Litigation over Telephone Consumer Protection Act (TCPA) violations continues to rise, fueled in part by an increase in companies using software-driven text message and mobile app communications to reach consumers. Companies in nearly every consumer-facing industry, from health care to retail to entertainment, are defending against nationwide class action claims seeking millions of dollars in alleged damages arising out of mobile marketing and customer service practices. Businesses are ensnared by a confusing regulatory landscape, rapidly evolving communication technology and social media, and often-conflicting case law, depending on the jurisdiction, court and even judge presiding over the matter.
The TCPA was enacted in 1991 to protect consumer privacy by prohibiting unwanted telemarketing calls, autodialed or prerecorded calls, and unsolicited faxes. But technology has changed significantly since Congress first considered the statute and the ills it was designed to cure. For example, the near-universal adoption of cellphones—which often replace landlines as the preferred, if not the sole, method of communication for consumers—has resulted in an outdated regulatory scheme that presents serious risks for businesses using the most popular and effective way to reach their consumer base: texts and mobile app communications.
The Federal Communications Commission (FCC), which oversees the TCPA and promulgates the regulations enforcing the statute, has struggled to keep up with the rapidly changing demands of modern communication technology. The agency has released a series of rules and enforcement advisories in an attempt to clarify the TCPA’s application to mobile communications with consumers. Unfortunately, this has only resulted in an increase in TCPA litigation.
Although TCPA litigation has been a particular favorite of the class action plaintiffs’ bar for a while, the spike in TCPA claims can largely be traced to the Omnibus TCPA Declaratory Ruling that the FCC issued in 2015. Indeed, in the 17 months following the ruling, 3,121 TCPA lawsuits were filed, a 46 percent increase over the 17-month period before the ruling.
Numerous decisions issued in the past two years show that federal courts are still struggling to make sense of the TCPA and the Omnibus Ruling, especially involving the distinction between informational and marketing messages, consumer consent and revocation, and sender liability. And the recent ruling from the Court of Appeals for the D.C. Circuit in ACA International v. Federal Communications Commission, which appealed the Omnibus Order, did little to change that. So while businesses await further interpretation and application of the D.C. Circuit’s ruling by the courts, they must continue to contend with an obstacle course of compliance that looks more than ever like American Ninja Warrior—one misstep and you’re sunk (into a class action suit).
In this Part 1 of our two-part series on the TCPA, we discuss the legal trends in distinguishing between informational and transactional text communications, and those that may cross the line into marketing and advertising.
Informational vs.
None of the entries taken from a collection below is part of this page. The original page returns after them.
One subsystem of Serinicoccus-marinus (paromita98/RECONSTRUCTION-OF-GENOME-SCALE-METABOLIC-MODEL), a genome-scale metabolic model of Serinicoccus marinus: 5 reactions and 1 gene.

- H2O + GTP => 2 H+ + Formate + 7,8-Dihydroneopterin 3'-triphosphate in the cytosol. GTP 7,8-8,9-dihydrolase (EC 3.5.4.16), encoded by NZ_CP043808_1_421067_421621.
- H2O + Formamidopyrimidine nucleoside triphosphate <=> H+ + Formate + 2,5-Diaminopyrimidine nucleoside triphosphate in the cytosol. formamidopyrimidine nucleoside triphosphate amidohydrolase (EC 3.5.4.16), encoded by NZ_CP043808_1_421067_421621.
- 2,5-Diaminopyrimidine nucleoside triphosphate <=> 2,5-Diamino-6-(5'-triphosphoryl-3',4'-trihydroxy-2'-oxopentyl)- amino-4-oxopyrimidine in the cytosol. 2,5-Diaminopyrimidine nucleoside triphosphate mutase (EC 3.5.4.16), encoded by NZ_CP043808_1_421067_421621.
- 2,5-Diamino-6-(5'-triphosphoryl-3',4'-trihydroxy-2'-oxopentyl)- amino-4-oxopyrimidine => H2O + 7,8-Dihydroneopterin 3'-triphosphate in the cytosol. 2-Amino-4-hydroxy-6-(erythro-1,2,3-trihydroxypropyl) dihydropteridine triphosphate hydrolase (EC 3.5.4.16), encoded by NZ_CP043808_1_421067_421621.
- H2O + GTP => H+ + Formamidopyrimidine nucleoside triphosphate in the cytosol. GTP 8,9-hydrolase (EC 3.5.4.16), encoded by NZ_CP043808_1_421067_421621.

Subsystem: preQ0 biosynthesis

Commercial Messages
In the Omnibus Order, the FCC reiterated that text messages sent to mobile phones constitute calls under the TCPA, and that texts made for non-emergency purposes require the recipient’s prior express consent. Whether this prior express consent must be indirect, oral or written, however, depends on whether the mobile communication is informational or commercial.
While the recipient’s giving of a phone number is sufficient for informational messages, businesses need to secure written consent for any messages that include an advertisement or constitute telemarketing. As stated in the FCC’s regulations, calls or texts that advertise the sender’s products or services, or that are sent with the purpose of inducing the recipient to make a purchase, are telemarketing calls or text messages. “Dual purpose” calls or messages—those that include both an informational and a marketing component—also constitute telemarketing under the statute.
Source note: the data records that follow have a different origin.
[Fatty acid biosynthesis, elongation (module M00083, complete in this genome)]
1. Acetyl-[acyl-carrier protein] + Malonyl-[acyl-carrier protein] => Acetoacetyl-[acp]. Acetyl-[acyl-carrier protein] + Malonyl-[acyl-carrier protein] <=> Acetoacetyl-[acp] + CO2 + Acyl-carrier protein (R04355, EC 2.3.1.179, 2.3.1.41). Catalysed by 3-oxoacyl-[acyl-carrier-protein] synthase I: KKY_3430; 3-oxoacyl-[acyl-carrier-protein] synthase II: KKY_1016, KKY_1839.
2. Acetoacetyl-[acp] => (3R)-3-Hydroxybutanoyl-[acyl-carrier protein]. (3R)-3-Hydroxybutanoyl-[acyl-carrier protein] + NADP+ <=> Acetoacetyl-[acp] + NADPH + H+ (R04533, EC 1.1.1.100). Catalysed by 3-oxoacyl-[acyl-carrier protein] reductase: KKY_1014, KKY_2569, KKY_3839, KKY_3848, KKY_p1.
3. (3R)-3-Hydroxybutanoyl-[acyl-carrier protein] => But-2-enoyl-[acyl-carrier protein]. (3R)-3-Hydroxybutanoyl-[acyl-carrier protein] <=> But-2-enoyl-[acyl-carrier protein] + H2O (R04428, EC 4.2.1.59). Catalysed by 3-hydroxyacyl-[acyl-carrier protein] dehydratase / trans-2-decenoyl-[acyl-carrier protein] isomerase: KKY_3431; 3-hydroxyacyl-[acyl-carrier-protein] dehydratase: KKY_1345.
4. But-2-enoyl-[acyl-carrier protein] => Butyryl-[acp]. Butyryl-[acp] + NAD+ <=> But-2-enoyl-[acyl-carrier protein] + NADH + H+ (R04429, EC 1.3.1.9). Catalysed by enoyl-[acyl-carrier protein] reductase I: KKY_583. Alternatively: Butyryl-[acp] + NADP+ <=> But-2-enoyl-[acyl-carrier protein] + NADPH + H+ (R04430, EC 1.3.1.10). Catalysed by enoyl-[acyl-carrier protein] reductase I: KKY_583.
5. Butyryl-[acp] + Malonyl-[acyl-carrier protein] => 3-Oxohexanoyl-[acp]. Butyryl-[acp] + Malonyl-[acyl-carrier protein] <=> 3-Oxohexanoyl-[acp] + CO2 + Acyl-carrier protein (R04952, EC 2.3.1.179, 2.3.1.41). Catalysed by 3-oxoacyl-[acyl-carrier-protein] synthase I: KKY_3430; 3-oxoacyl-[acyl-carrier-protein] synthase II: KKY_1016, KKY_1839.
6. 3-Oxohexanoyl-[acp] => (3R)-3-Hydroxyhexanoyl-[acyl-carrier protein]. (3R)-3-Hydroxyhexanoyl-[acyl-carrier protein] + NADP+ <=> 3-Oxohexanoyl-[acp] + NADPH + H+ (R04953, EC 1.1.1.100). Catalysed by 3-oxoacyl-[acyl-carrier protein] reductase: KKY_1014, KKY_2569, KKY_3839, KKY_3848, KKY_p1.
7. (3R)-3-Hydroxyhexanoyl-[acyl-carrier protein] => trans-Hex-2-enoyl-[acp]. (3R)-3-Hydroxyhexanoyl-[acyl-carrier protein] <=> trans-Hex-2-enoyl-[acp] + H2O (R04954, EC 4.2.1.59). Catalysed by 3-hydroxyacyl-[acyl-carrier protein] dehydratase / trans-2-decenoyl-[acyl-carrier protein] isomerase: KKY_3431; 3-hydroxyacyl-[acyl-carrier-protein] dehydratase: KKY_1345.
8. trans-Hex-2-enoyl-[acp] => Hexanoyl-[acp]. Hexanoyl-[acp] + NAD+ <=> trans-Hex-2-enoyl-[acp] + NADH + H+ (R04955, EC 1.3.1.9). Catalysed by enoyl-[acyl-carrier protein] reductase I: KKY_583. Alternatively: Hexanoyl-[acp] + NADP+ <=> trans-Hex-2-enoyl-[acp] + NADPH + H+ (R04956, EC 1.3.1.10). Catalysed by enoyl-[acyl-carrier protein] reductase I: KKY_583.
9. Hexanoyl-[acp] + Malonyl-[acyl-carrier protein] => 3-Oxooctanoyl-[acp]. Hexanoyl-[acp] + Malonyl-[acyl-carrier protein] <=> 3-Oxooctanoyl-[acp] + CO2 + Acyl-carrier protein (R04957, EC 2.3.1.179, 2.3.1.41). Catalysed by 3-oxoacyl-[acyl-carrier-protein] synthase I: KKY_3430; 3-oxoacyl-[acyl-carrier-protein] synthase II: KKY_1016, KKY_1839.
10. 3-Oxooctanoyl-[acp] => (3R)-3-Hydroxyoctanoyl-[acyl-carrier protein]. (3R)-3-Hydroxyoctanoyl-[acyl-carrier protein] + NADP+ <=> 3-Oxooctanoyl-[acp] + NADPH + H+ (R04536, EC 1.1.1.100). Catalysed by 3-oxoacyl-[acyl-carrier protein] reductase: KKY_1014, KKY_2569, KKY_3839, KKY_3848, KKY_p1.
11. (3R)-3-Hydroxyoctanoyl-[acyl-carrier protein] => trans-Oct-2-enoyl-[acp]. (3R)-3-Hydroxyoctanoyl-[acyl-carrier protein] <=> trans-Oct-2-enoyl-[acp] + H2O (R04537, EC 4.2.1.59). Catalysed by 3-hydroxyacyl-[acyl-carrier protein] dehydratase / trans-2-decenoyl-[acyl-carrier protein] isomerase: KKY_3431; 3-hydroxyacyl-[acyl-carrier-protein] dehydratase: KKY_1345.
12. trans-Oct-2-enoyl-[acp] => Octanoyl-[acp]. Octanoyl-[acp] + NAD+ <=> trans-Oct-2-enoyl-[acp] + NADH + H+ (R04958, EC 1.3.1.9). Catalysed by enoyl-[acyl-carrier protein] reductase I: KKY_583. Alternatively: Octanoyl-[acp] + NADP+ <=> trans-Oct-2-enoyl-[acp] + NADPH + H+ (R04959, EC 1.3.1.10). Catalysed by enoyl-[acyl-carrier protein] reductase I: KKY_583.
13. Octanoyl-[acp] + Malonyl-[acyl-carrier protein] => 3-Oxodecanoyl-[acp]. Octanoyl-[acp] + Malonyl-[acyl-carrier protein] <=> 3-Oxodecanoyl-[acp] + CO2 + Acyl-carrier protein (R04960, EC 2.3.1.179, 2.3.1.41). Catalysed by 3-oxoacyl-[acyl-carrier-protein] synthase I: KKY_3430; 3-oxoacyl-[acyl-carrier-protein] synthase II: KKY_1016, KKY_1839.
14. 3-Oxodecanoyl-[acp] => (3R)-3-Hydroxydecanoyl-[acyl-carrier protein]. (3R)-3-Hydroxydecanoyl-[acyl-carrier protein] + NADP+ <=> 3-Oxodecanoyl-[acp] + NADPH (R04534, EC 1.1.1.100). Catalysed by 3-oxoacyl-[acyl-carrier protein] reductase: KKY_1014, KKY_2569, KKY_3839, KKY_3848, KKY_p1.
15. (3R)-3-Hydroxydecanoyl-[acyl-carrier protein] => trans-Dec-2-enoyl-[acp]. (3R)-3-Hydroxydecanoyl-[acyl-carrier protein] <=> trans-Dec-2-enoyl-[acp] + H2O (R04535, EC 4.2.1.59). Catalysed by 3-hydroxyacyl-[acyl-carrier protein] dehydratase / trans-2-decenoyl-[acyl-carrier protein] isomerase: KKY_3431; 3-hydroxyacyl-[acyl-carrier-protein] dehydratase: KKY_1345.
16. trans-Dec-2-enoyl-[acp] => Decanoyl-[acp]. Decanoyl-[acp] + NAD+ <=> trans-Dec-2-enoyl-[acp] + NADH + H+ (R04961, EC 1.3.1.9). Catalysed by enoyl-[acyl-carrier protein] reductase I: KKY_583. Alternatively: Decanoyl-[acp] + NADP+ <=> trans-Dec-2-enoyl-[acp] + NADPH + H+ (R04962, EC 1.3.1.10). Catalysed by enoyl-[acyl-carrier protein] reductase I: KKY_583.
17. Decanoyl-[acp] + Malonyl-[acyl-carrier protein] => 3-Oxododecanoyl-[acp]. Decanoyl-[acp] + Malonyl-[acyl-carrier protein] <=> 3-Oxododecanoyl-[acp] + CO2 + Acyl-carrier protein (R04963, EC 2.3.1.179, 2.3.1.41). Catalysed by 3-oxoacyl-[acyl-carrier-protein] synthase I: KKY_3430; 3-oxoacyl-[acyl-carrier-protein] synthase II: KKY_1016, KKY_1839.
18. 3-Oxododecanoyl-[acp] => (3R)-3-Hydroxydodecanoyl-[acyl-carrier protein]. (3R)-3-Hydroxydodecanoyl-[acyl-carrier protein] + NADP+ <=> 3-Oxododecanoyl-[acp] + NADPH + H+ (R04964, EC 1.1.1.100). Catalysed by 3-oxoacyl-[acyl-carrier protein] reductase: KKY_1014, KKY_2569, KKY_3839, KKY_3848, KKY_p1.
19. (3R)-3-Hydroxydodecanoyl-[acyl-carrier protein] => trans-Dodec-2-enoyl-[acp]. (3R)-3-Hydroxydodecanoyl-[acyl-carrier protein] <=> trans-Dodec-2-enoyl-[acp] + H2O (R04965, EC 4.2.1.59). Catalysed by 3-hydroxyacyl-[acyl-carrier protein] dehydratase / trans-2-decenoyl-[acyl-carrier protein] isomerase: KKY_3431; 3-hydroxyacyl-[acyl-carrier-protein] dehydratase: KKY_1345.
20. trans-Dodec-2-enoyl-[acp] => Dodecanoyl-[acyl-carrier protein]. Dodecanoyl-[acyl-carrier protein] + NAD+ <=> trans-Dodec-2-enoyl-[acp] + NADH + H+ (R04724, EC 1.3.1.9). Catalysed by enoyl-[acyl-carrier protein] reductase I: KKY_583. Alternatively: Dodecanoyl-[acyl-carrier protein] + NADP+ <=> trans-Dodec-2-enoyl-[acp] + NADPH + H+ (R04725, EC 1.3.1.10). Catalysed by enoyl-[acyl-carrier protein] reductase I: KKY_583.
21. Dodecanoyl-[acyl-carrier protein] + Malonyl-[acyl-carrier protein] => 3-Oxotetradecanoyl-[acp]. Dodecanoyl-[acyl-carrier protein] + Malonyl-[acyl-carrier protein] <=> 3-Oxotetradecanoyl-[acp] + CO2 + Acyl-carrier protein (R04726, EC 2.3.1.179, 2.3.1.41). Catalysed by 3-oxoacyl-[acyl-carrier-protein] synthase I: KKY_3430; 3-oxoacyl-[acyl-carrier-protein] synthase II: KKY_1016, KKY_1839.
22. 3-Oxotetradecanoyl-[acp] => (3R)-3-Hydroxytetradecanoyl-[acyl-carrier protein]. (3R)-3-Hydroxytetradecanoyl-[acyl-carrier protein] + NADP+ <=> 3-Oxotetradecanoyl-[acp] + NADPH + H+ (R04566, EC 1.1.1.100). Catalysed by 3-oxoacyl-[acyl-carrier protein] reductase: KKY_1014, KKY_2569, KKY_3839, KKY_3848, KKY_p1.
23. (3R)-3-Hydroxytetradecanoyl-[acyl-carrier protein] => trans-Tetradec-2-enoyl-[acp]. (3R)-3-Hydroxytetradecanoyl-[acyl-carrier protein] <=> trans-Tetradec-2-enoyl-[acp] + H2O (R04568, EC 4.2.1.59). Catalysed by 3-hydroxyacyl-[acyl-carrier protein] dehydratase / trans-2-decenoyl-[acyl-carrier protein] isomerase: KKY_3431; 3-hydroxyacyl-[acyl-carrier-protein] dehydratase: KKY_1345.
24. trans-Tetradec-2-enoyl-[acp] => Tetradecanoyl-[acp]. Tetradecanoyl-[acp] + NAD+ <=> trans-Tetradec-2-enoyl-[acp] + NADH + H+ (R04966, EC 1.3.1.9). Catalysed by enoyl-[acyl-carrier protein] reductase I: KKY_583. Alternatively: Tetradecanoyl-[acp] + NADP+ <=> trans-Tetradec-2-enoyl-[acp] + NADPH + H+ (R04967, EC 1.3.1.10). Catalysed by enoyl-[acyl-carrier protein] reductase I: KKY_583.
25. Tetradecanoyl-[acp] + Malonyl-[acyl-carrier protein] => 3-Oxohexadecanoyl-[acp]. Tetradecanoyl-[acp] + Malonyl-[acyl-carrier protein] <=> 3-Oxohexadecanoyl-[acp] + CO2 + Acyl-carrier protein (R04968, EC 2.3.1.179, 2.3.1.41). Catalysed by 3-oxoacyl-[acyl-carrier-protein] synthase I: KKY_3430; 3-oxoacyl-[acyl-carrier-protein] synthase II: KKY_1016, KKY_1839.
26. 3-Oxohexadecanoyl-[acp] => (3R)-3-Hydroxypalmitoyl-[acyl-carrier protein]. (3R)-3-Hydroxypalmitoyl-[acyl-carrier protein] + NADP+ <=> 3-Oxohexadecanoyl-[acp] + NADPH + H+ (R04543, EC 1.1.1.100). Catalysed by 3-oxoacyl-[acyl-carrier protein] reductase: KKY_1014, KKY_2569, KKY_3839, KKY_3848, KKY_p1.
27. (3R)-3-Hydroxypalmitoyl-[acyl-carrier protein] => trans-Hexadec-2-enoyl-[acp]. (3R)-3-Hydroxypalmitoyl-[acyl-carrier protein] <=> trans-Hexadec-2-enoyl-[acp] + H2O (R04544, EC 4.2.1.59). Catalysed by 3-hydroxyacyl-[acyl-carrier protein] dehydratase / trans-2-decenoyl-[acyl-carrier protein] isomerase: KKY_3431; 3-hydroxyacyl-[acyl-carrier-protein] dehydratase: KKY_1345.
28. trans-Hexadec-2-enoyl-[acp] => Hexadecanoyl-[acp]. Hexadecanoyl-[acp] + NAD+ <=> trans-Hexadec-2-enoyl-[acp] + NADH + H+ (R04969, EC 1.3.1.9). Catalysed by enoyl-[acyl-carrier protein] reductase I: KKY_583. Alternatively: Hexadecanoyl-[acp] + NADP+ <=> trans-Hexadec-2-enoyl-[acp] + NADPH + H+ (R04970, EC 1.3.1.10). Catalysed by enoyl-[acyl-carrier protein] reductase I: KKY_583.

But where, exactly, is the line between an informational/transactional and a marketing call or text?
While often this is a fact- and context-specific determination, sometimes evident (after the fact) from the face of the pleadings in a class action suit, the lack of any bright-line rule or consistency in court rulings makes it challenging, from a practical perspective, for businesses to comply with the TCPA.
Take, for example, two cases involving mobile communications reminding consumers about insurance renewals—both from federal courts in the Central District of California. In Flores v. Access Insurance Co., the defendant insurer sent a text message to the plaintiff policyholder, advising the plaintiff that his policy was expiring the next day and directing him to make a payment via a link to the insurer’s website.
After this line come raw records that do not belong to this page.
867914.5 (emmamglass/PATHGENN): D-Alanine metabolism
Organism: Staphylococcus aureus LAC
4 reactions and 8 genes.
The model file names no subsystems; reactions are grouped by the subsystem or pathway that their identifiers have in BiGG, VMH, KEGG or MetaCyc.

- L-Alanine <-> D-Alanine in the cytosol. ALAR (EC 5.1.1.1), encoded by btc:CT43_CH2023 or sac:SACOL1434 or rrs:RoseRS_2559 or sac:SACOL2060.
- D-Alanine + (Ribitol phosphate)n + ATP <-> O-D-Alanyl-poly(ribitol phosphate) + PPi + AMP + H+ in the cytosol. D-Alanine:poly(ribitol phosphate) ligase (AMP-forming) (EC 6.1.1.13), encoded by sau:SA0795 or sam:MW0814.
- 2-Oxoglutarate + D-Alanine <-> Pyruvate + D-Glutamate in the cytosol. D-Alanine Aminotransferase (EC 2.6.1.21), encoded by sac:SACOL1800.
- ATP + 2 D-Alanine -> ADP + Phosphate + H+ + Ala-Ala in the cytosol. ALAALAr (EC 6.3.2.4), encoded by sau:SA1887.

Genes: sau:SA0795, sam:MW0814, btc:CT43_CH2023, sac:SACOL1434, rrs:RoseRS_2559, sac:SACOL2060, sac:SACOL1800, sau:SA1887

The court found the text had a dual purpose: “[T]he communications had both informational and telemarketing purposes because plaintiff was informed about the status of his policy and was encouraged to purchase services from defendant.” The district court therefore refused to dismiss the TCPA claim against the insurer, finding that the text message constituted telemarketing.
By contrast, in Smith v. Blue Shield of Cal. Life & Health Ins. Co., the court granted summary judgment to the defendant insurer in a TCPA case also involving insurance renewal. There, the court found that the insurer’s prerecorded renewal reminder call—which also referenced a link to the insurer’s website—did not constitute telemarketing. The court rejected the plaintiff’s argument that the call constituted telemarketing that required her written consent, concluding that the message was purely informational, even though it encouraged recipients to visit the website for more information about their plan.
Conflicting case holdings implicating other consumer-facing industries similarly leave businesses without clear guidance as to what is, and what isn’t, a marketing call or text.
Courts are increasingly finding that a text message sent for the purpose of completing an ongoing commercial transaction initiated by the customer is not telemarketing. For example, in Wick v. Twilio Inc., the plaintiff claimed that he received an unsolicited text message after he attempted to obtain a free sample of a dietary supplement online. The message stated: “Your order … is incomplete and about to expire. Complete your order by visiting [website].” The court pointed out that the plaintiff had entered his name, address, email and mobile number on the website and then clicked on “Rush My Order,” closing the webpage before completing the order. Because the text message was aimed at completing a commercial transaction that the plaintiff had initiated and for which he had provided his phone number, the Western District of Washington held that the message did not constitute telemarketing.
But even that line is hard to navigate.
A Northern District of California court concluded that a text message sent to a consumer who had orally agreed to be a part of the sender’s rewards program and that contained a link to download the company’s mobile app was not aimed at facilitating the completion of a transaction, but instead might qualify as an advertisement requiring the plaintiff’s express written consent. In San Pedro-Salcedo v. Haagen-Dazs Shoppe Co., the plaintiff alleged that she had not provided the requisite consent to receive a text message that read: “Thank you for joining Haagen-Dazs Rewards! Download our app here.” The plaintiff had visited a Haagen-Dazs retail store, agreed to join the company’s loyalty program and provided the cashier with the cellphone number at which she subsequently received the text message. The plaintiff asserted that the Häagen-Dazs app, which enabled users to find retail locations, place online orders, and download offers and coupons, was itself a product. Consequently, including a link to download that app in the text was advertising the app’s commercial availability and was therefore telemarketing within the meaning of the TCPA.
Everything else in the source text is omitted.